Wieder einmal haben sich die amerikanischen Progger SYMPHONY X satte vier Jahre Zeit gelassen, um den Nachfolger ihres ambitionierten 2011er Albums „Iconoclast“ (die Doppel-CD brachte es damals auf gut 90 Minuten Spielzeit) fertigzustellen, welcher nun also auf den verheißungsvollen Titel „Underworld“ hört und sich seit einigen Tagen der lechzenden Fanschar stellen muss. In diesen vier Jahren reifte aber auch immer mehr die Erkenntnis heran, dass der besagte Vorgänger rückblickend ein eher schwächeres Release der ansonsten bockstarken Diskographie der Mannen aus New Jersey darstellt – zu verkopft, klinisch und auf pseudo-hart getrimmt erschienen die Songs, die dadurch vieles an Atmosphäre und dem normalerweise hervorragenden Gespür für feine Melodien vermissen ließen. Stellt „Underworld“ nun also wieder eine Rückbesinnung auf vergangene Stärken dar?

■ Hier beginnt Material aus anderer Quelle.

Pathway: N(7)-methylguanine-tRNA biosynthesis
Organism: Corynebacterium diphtheriae (strain ATCC 700971 / NCTC 13129 / Biotype gravis)

Class: tRNA modification

Member: tRNA (guanine-N(7)-)-methyltransferase, gene trmB (DIP2181), UniProt Q6NET4, EC 2.1.1.33
  guanosine(46) in tRNA + S-adenosyl-L-methionine = N(7)-methylguanosine(46) in tRNA + S-adenosyl-L-homocysteine [RHEA:42708]
  Evidence for the pathway: by sequence model
Organism: Cereibacter sphaeroides (strain ATCC 17025 / ATH 2.4.3) (Rhodobacter sphaeroides)

Member: tRNA-cytidine(32) 2-sulfurtransferase, gene ttcA (Rsph17025_2871), UniProt A4WWJ3, EC 2.8.1.-
  cytidine(32) in tRNA + S-sulfanyl-L-cysteinyl-[cysteine desulfurase] + AH2 + ATP => 2-thiocytidine(32) in tRNA + L-cysteinyl-[cysteine desulfurase] + A + AMP + diphosphate + H(+) [RHEA:57048]
  Cofactors: Mg(2+), [4Fe-4S] cluster
  Location: Cytoplasm
  Function: Catalyzes the ATP-dependent 2-thiolation of cytidine in position 32 of tRNA, to form 2-thiocytidine (s(2)C32). The sulfur atoms are provided by the cysteine/cysteine desulfurase (IscS) system.
  Evidence for the pathway: by sequence model

Pathway: tRNA modification in Cereibacter sphaeroides (strain ATCC 17025 / ATH 2.4.3) (Rhodobacter sphaeroides).
Organism: Sulfurihydrogenibium sp. (strain YO3AOP1)

Member: S-adenosylmethionine:tRNA ribosyltransferase-isomerase, gene queA (SYO3AOP1_0236), UniProt B2V7F8, EC 2.4.99.17
  7-aminomethyl-7-carbaguanosine(34) in tRNA + S-adenosyl-L-methionine = epoxyqueuosine(34) in tRNA + adenine + L-methionine + 2 H(+) [RHEA:32155]
  Location: Cytoplasm
  Function: Transfers and isomerizes the ribose moiety from AdoMet to the 7-aminomethyl group of 7-deazaguanine (preQ1-tRNA) to give epoxyqueuosine (oQ-tRNA).
  Evidence for the pathway: by sequence model

Pathway: tRNA-queuosine biosynthesis (trna modification) in Sulfurihydrogenibium sp. (strain YO3AOP1).
TRNA-queuosine biosynthesis in Streptococcus pyogenes serotype M6 (strain ATCC BAA-946 / MGAS10394)

Class: tRNA modification

Member: S-adenosylmethionine:tRNA ribosyltransferase-isomerase, gene queA (M6_Spy1115), UniProt Q5XBG3, EC 2.4.99.17
  7-aminomethyl-7-carbaguanosine(34) in tRNA + S-adenosyl-L-methionine = epoxyqueuosine(34) in tRNA + adenine + L-methionine + 2 H(+) [RHEA:32155]
  Location: Cytoplasm
  Evidence for the pathway: by sequence model
Member: Queuine tRNA-ribosyltransferase, gene tgt (M6_Spy0210), UniProt Q5XE18, EC 2.4.2.29
  7-aminomethyl-7-carbaguanine + guanosine(34) in tRNA = 7-aminomethyl-7-carbaguanosine(34) in tRNA + guanine [RHEA:24104]
  Cofactors: Zn(2+)
  Evidence for the pathway: by sequence model
TRNA modification in Cupriavidus metallidurans (strain ATCC 43123 / DSM 2839 / NBRC 102507 / CH34) (Ralstonia metallidurans)

Class: tRNA modification

Member: tRNA-cytidine(32) 2-sulfurtransferase, gene ttcA (Rmet_0184), UniProt Q1LS06, EC 2.8.1.-
  cytidine(32) in tRNA + S-sulfanyl-L-cysteinyl-[cysteine desulfurase] + AH2 + ATP => 2-thiocytidine(32) in tRNA + L-cysteinyl-[cysteine desulfurase] + A + AMP + diphosphate + H(+) [RHEA:57048]
  Cofactors: Mg(2+), [4Fe-4S] cluster
  Location: Cytoplasm
  Evidence for the pathway: by sequence model
Pathway: tRNA-queuosine biosynthesis
Organism: Alkalilimnicola ehrlichii (strain ATCC BAA-1101 / DSM 17681 / MLHE-1)

Class: tRNA modification

Member: S-adenosylmethionine:tRNA ribosyltransferase-isomerase, gene queA (Mlg_1214), UniProt Q0A9C4, EC 2.4.99.17
  7-aminomethyl-7-carbaguanosine(34) in tRNA + S-adenosyl-L-methionine = epoxyqueuosine(34) in tRNA + adenine + L-methionine + 2 H(+) [RHEA:32155]
  Location: Cytoplasm
  Function: Transfers and isomerizes the ribose moiety from AdoMet to the 7-aminomethyl group of 7-deazaguanine (preQ1-tRNA) to give epoxyqueuosine (oQ-tRNA).
  Evidence for the pathway: by sequence model
Member: NADPH-dependent 7-cyano-7-deazaguanine reductase, gene queF (Mlg_0678), UniProt Q0AAV5, EC 1.7.1.13
  7-aminomethyl-7-carbaguanine + 2 NADP(+) = 7-cyano-7-carbaguanine + 2 NADPH + 3 H(+) [RHEA:13409]
  Location: Cytoplasm
  Evidence for the pathway: by sequence model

Nun, ja und nein. Natürlich wäre es naiv zu glauben, die Jungs um Flitzefinger Michael Romeo und Sangeskünstler Russell Allen würden sich nun wieder gänzlich an ihre melodischeren Frühwerke orientieren. Zu eingespielt und letzten Endes ja auch überzeugend wirkt der Sound, der seit 2002 („The Odyssey“) von der Band praktiziert wird und sich seitdem zwischen progressiven sowie modernen Power-/Thrash-Metal-Klängen bewegt – meisterhaft inszeniert beispielsweise auf dem Opus „Paradise Lost“ (2007). Diesen Kurs fahren SYMPHONY X 2015 demnach weiter und loten ihn auf ihrem neunten Machwerk sogar streckenweise weiter aus. Speziell die erste Albumhälfte enthält mit Songs wie dem Titeltrack oder besonders „Kiss Of Fire“, die mit ihren Death- und Black-Metal-Anleihen wohl zu den heftigsten Momenten der Amerikaner gehören dürften, Material, welches in ähnlicher Form auch auf dem Vorgänger hätte stehen können. Dies gilt ebenso für die erste Single „Nevermore“ welche sozusagen einen prototypischen SYMPHONY X-Song neuerer Zeitrechnung darstellt: Rasantes Riffing und Gefrickel von Romeo, dessen Spiel natürlich immer noch eine Augenweide ist, eine plättende Rhythmusfraktion, bei der speziell das Schlagzeug mit teils übertriebenem Double-Bass-Einsatz den Ton angibt, sowie Russell Allen, der mit seiner aggressiven wie melodischen Stimme immer noch das Aushängeschild der Band darstellt und vor allem dann punktet, wenn der Song ein wenig die Luft raus nimmt. All diese Tracks sind beileibe nicht schlecht, aber im Vergleich zu vergangenen Taten eben auch nicht herausragend – die Ballade „Without You“ beispielsweise kratzt nicht mal ansatzweise am Thron von „Paradise Lost“ (dem Song). Böse Zungen könnten hier sogar von Stagnation reden, wenn…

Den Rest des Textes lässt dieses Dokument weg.